İlerleyen tarihlerde önce Adliye Nezareti daha sonraları Adliye Sarayına tahvili sağlanmıştır. 1916 - 1918 yılları arasında Türk neo-klasik üslup ile inşa edilen yapı, İstanbul'da çağdaş anlamdaki ilk yapı örneğidir. 1982 yılına kadar yapı cezaevi olarak kullanımına devam etmiştir. 1000 kişilik kapasiteye sahiptir. Kadınlar ve çocuklar için bünyesinde ayrı bölümleri mevcuttur. Birbiri ile bağlantılı olan birçok bloktan oluşan yapı, Türk neo-klasik tarzda tasarlanarak yığma sistem ile inşa edilmiştir. Bahsi geçen binalar bodrum kat olmak üzere bir kısmı bir, bir kısmı iki katlı olacak şekilde uygulanmıştır.
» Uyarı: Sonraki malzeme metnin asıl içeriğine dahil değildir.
MapMan bin: Plant reproduction > flowering
Species: Marchantia polymorpha
Database: MapMan bin assignment (MapMan store resource 538)
Identifier: 28.1
Parent terms: is a Plant reproduction
Child terms with annotated genes: Plant reproduction > flowering > photoperiod pathway (1); Plant reproduction > flowering > autonomous floral-promotion pathway (6); Plant reproduction > flowering > flowering modulation (2); Plant reproduction > flowering > floral meristem identity control (3)

Plant reproduction > flowering > photoperiod pathway (1):
mapoly0110s0028

Plant reproduction > flowering > autonomous floral-promotion pathway (6):
- mapoly0029s0111
- mapoly0009s0245
- mapoly0051s0075
- mapoly0032s0010
- mapoly0008s0063
- mapoly0016s0052

Plant reproduction > flowering > flowering modulation (2):
- mapoly0005s0067
- mapoly0070s0095

Plant reproduction > flowering > floral meristem identity control (3):
- mapoly0007s0221
- mapoly0113s0034
- mapoly0137s0025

Yapının iç mekanlarını başlıca; idari birimler, revir, koğuş, hücre alanı, ıslak hacim, mutfak alanı ve avlu oluşturmaktadır. Bloklardan güneybatı kısmında idari bölümler, batı kısmı olan Tevkifhane Sokağı'nda ana giriş, kuzeybatısında da koğuşlar bulunmaktadır. Türk edebiyatının şair ve yazarlarında olan; Nazım Hikmet, Can Yücel, Necip Fazıl, Aziz Nesin, Orhan Kemal, Kemal Tahir ve Vedat Türkali gibi birçok isim cezaevinde yatmıştır.
İşgal yıllarında inşa edilmiş Tarihi Sultanahmet Cezaevi 1982 yılına kadar işlevini sürdürmüştür. Yapının bulunduğu parsel (Sultanahmet, 67 pafta, 58 ada, 1 ve 2 parsel) Turizm Bakanlığı'ndan kiralanarak 21 Mayıs 1991 tarihinde yapı ve çevresinin rölevesi hazırlanarak konaklama tesisi için restorasyonuna onay alınmıştır. Daha sonra gerekli belgeler dahilinde 31.12.1992 tarihinde yapım izni alınmıştır. Alınan izinler doğrultusunda yapıdaki orijinal olmayan eklemelerin belirlenerek restorasyon projesi hazırlanmıştır. Anıtlar kurulunun 13012 nolu kararında yapının cephesinin korunarak iç mekânlarda istenilen planlamaların yapılmasına karar verilmiştir. Taşınmaz Kültür Varlığı ile bezenmiş bölgede bulunan cezaevi binasının, konaklama tesisine dönüşüm projesi ile uzun vadede güvenilir ve alınan kararlara sadık kalınması beklenen işletme süresinde Kanada kökenli Four Seasons grubu ile anlaşmaya varılmıştır. 1991 - 1996 seneleri arasında yapının restorasyonu tamamlanarak otel olarak kullanıma hizmet vermeye başlamıştır. Yapı grubu, şu an Four Seasons Otel olarak işlev vermektedir.